As shipping lines battle a range of rising costs – from the impact of congestion-related delays to fuel hikes – maritime research consultants Drewry have warned that a steady increase in wages for seafarers will feed into ship operating costs as a result of increasing demand for seafarers.
They predict that supply, on the other hand, is expected to be weaker in the future.
It’s a warning that was sounded six months ago by Danica Crewing Specialist’s CEO Henrik Jensen Crew, who said that crew shortages were driving up seafarer wages, and he urged ship operators to be quick to offer jobs to seafarers who applied or risk losing out to a higher bidder.
Drewry's latest Ship Operating Costs report points out that most costs have been increasing and are expected to rise - with manning being responsible for more than half of overall daily operating costs.
“While lubes, stores and other equipment needed for a vessel can normally be procured even if prices are high, finding the right crew is becoming increasingly challenging. And this is not only because of higher wages in an undersupplied market, but the lag time required to train officers, especially for senior ranks,” reads the report.
“While fixing an undersupply of ratings is less challenging due to shorter training times, we expect difficulties for vessel operators trying to find senior officers for their ships.”
The fall-out from the Ukrainian situation has seen Russian seafarers subject to visa restrictions and travel limitations, adding a further dimension, says Jensen.
“Together, all this is reducing the global availability of crews and causing a recruitment and manning crisis without precedence.”

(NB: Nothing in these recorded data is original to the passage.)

Organism: Wallemia hederae. Proteins placed by automatic annotation (unreviewed entries).

Member: precorrin-2 dehydrogenase (EC 1.3.1.76). Genes: E3P99_03594 (A0A4T0FHD5)
  precorrin-2 + NAD(+) = sirohydrochlorin + NADH + 2 H(+) [RHEA:15613]
Other members. Genes: E3P99_03975 (A0A4T0FBU1), E3P99_03958 (A0A4T0FCS2), E3P99_04061 (A0A4T0FEL6), E3P99_03499 (A0A4T0FF81), E3P99_01643 (A0A4T0FPG9), E3P99_01290 (A0A4T0FR07), E3P99_01143 (A0A4T0FRV6), E3P99_01201 (A0A4T0FS21)

Pathway: protein ubiquitination (protein modification) in Wallemia hederae.
Protein ubiquitination in Fusarium kuroshium

Class: Protein modification. Proteins placed by automatic annotation (unreviewed entries).

Other members. Genes: CDV36_015760 (A0A3M2R892), CDV36_015680 (A0A3M2R951), CDV36_013408 (A0A3M2RNT6), CDV36_013414 (A0A3M2RP42), CDV36_013253 (A0A3M2RPC2), CDV36_011211 (A0A3M2RV48), CDV36_011060 (A0A3M2RVK4), CDV36_009810 (A0A3M2RZ01), CDV36_009281 (A0A3M2S0I6), CDV36_009042 (A0A3M2S1G0), CDV36_008238 (A0A3M2S3G6), CDV36_007883 (A0A3M2S4H8), CDV36_007870 (A0A3M2S4K0), CDV36_006327 (A0A3M2S8X7), CDV36_005675 (A0A3M2SAU2), CDV36_001664 (A0A3M2SMC4), CDV36_000797 (A0A3M2SPM3)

It’s congruent with Drewry's report, that the theoretical officer shortfall is expected to reach record levels by 2027, with a gap of more than 55 000 positions representing more than 7% of total demand.
“While officer-rank seafarer supply growth has remained weak in recent years, averaging annual growth of 0.8% since 2018, demand for more crew is increasing, with the global merchant vessel fleet accelerating. Changing patterns in the transportation of oil and gas following the war in Ukraine and the recovery in offshore oil and gas markets have further squeezed seafarer supply.”
These trends, in Drewry’s view, will see a tightening of officer availability, which will feed into higher manning and ship operating costs.